I feel spread out at work. Like many IT knowledge workers, I carry a
mobile phone and a tablet, and I have a laptop that uses a desktop
hypervisor, thus making the laptop at least two or three virtual
machines. Unlike most, I also use a VDI (virtual-desktop-infrastructure) session a fair number of times in the week. For
example, I recently tested, with a great deal of satisfaction, a
Windows 7 desktop that was running as a VM (virtual machine) in our VMware
infrastructure that I accessed via an Apple iPad. Calgon, take me away!
More places to work means more places to customize and control. I’m not
just talking about passwords (for which there are well-known technology
solutions) or file sharing (such as Dropbox) that are rapidly emerging
to solve the “access-from-anywhere” problem. The problem extends to
application options such as custom dictionaries, email signatures,
default email accounts and even alert tones. The veritable explosion of
the number of devices and location options is raising the specter of
user-device-management overload.
What I want is a “wherever I work, there I am.” To the extent that IT
managers can solve the time needed for individual technology workers to
manage the devices they need to do their work is the extent to which
ubiquitous computing will achieve new levels of productivity.

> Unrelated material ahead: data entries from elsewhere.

One subsystem of SRR9220687.asm1 (Gibbons-Lab/2021_microbiome_course_data), a genome-scale metabolic model of an organism or community that the file does not name: 3 reactions and 7 genes.
The model file names no subsystems; reactions are grouped by the subsystem or pathway that their identifiers have in BiGG, VMH, KEGG or MetaCyc.

1. Fatty acid  CoA ligase  tetradecanoate
   ATP + CoA + Tetradecanoate (n-C14:0) => AMP + Diphosphate + Tetradecanoyl-CoA (n-C14:0CoA)  (cytosol)
   Genes: k141_12_290 or k141_12_351 or k141_12_472 or k141_17_70 or k141_7_31
   MetaNetX MNXR99145

2. 3 hydroxyacyl CoA dehydratase  3 hydroxybutanoyl CoA
   (S)-3-Hydroxybutanoyl-CoA <=> (R)-3-Hydroxybutyryl-CoA  (cytosol)
   Genes: k141_12_239

3. R hydroxy acyl CoA thioesterase  C40
   (R)-3-Hydroxybutyryl-CoA + H2O => (R)-3-Hydroxybutanoate + CoA + H+  (cytosol)
   Genes: k141_21_460

Genes: k141_12_290, k141_12_351, k141_12_472, k141_17_70, k141_7_31, k141_12_239, k141_21_460

Subsystem: Fatty Acid Degradation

This isn’t a new problem. USB flash drives are a turn-of-the-millennium
attempt at file portability. I have a martini glass full of these
devices on my desk. They are handy for immediate file transfer but are
nearly useless for meaningful anywhere-access. The main deficiency of
USB flash drives is that you have to remember to take them with
you.
There are products available today that are taking a stab at the
problem. Ubuntu One and Dropbox both use the Web to provide centralized
file synchronization. And both services provide backup as well. As I’ve
pointed out, however, there are even greater levels of personalization
that I suspect consume a fair amount of user time that these
products do not touch. And likely for good reasons.
Among the many blockers to providing extensive user customization
across device platforms is the sheer complexity of the problem. Between
my three primary physical devices I use10 applications on three
different Web browser platforms and two operating systems. Customizing
the dictionary between Microsoft Word, Google Docs and the spell
checker in my Samsung Galaxy Tab and my HTC EVO 4 Android-based phone
presents a very tricky problem. Add to that complexity the fact that
the solution has to be less expensive than the time I would spend
fiddling with the devices and the situation is even worse.
I still yearn for a central management tool that would help me ride
herd over my devices. Between the phantom ringing (hearing a device
sound when, in fact, it hasn’t made any noise or vibration) and not
paying attention to audible alerts due to a lack of recognition is
starting to be a real drag for me. Constantly right-clicking to add
specialized tech terms to dictionaries is getting to be a real pain.
And customizing email signatures on my many and several devices is a
time-consuming bore.
However, until there is a “User Multi-Platform Custom Personality”
standard, I’ll be playing Bo Peep to my flock of productivity tools.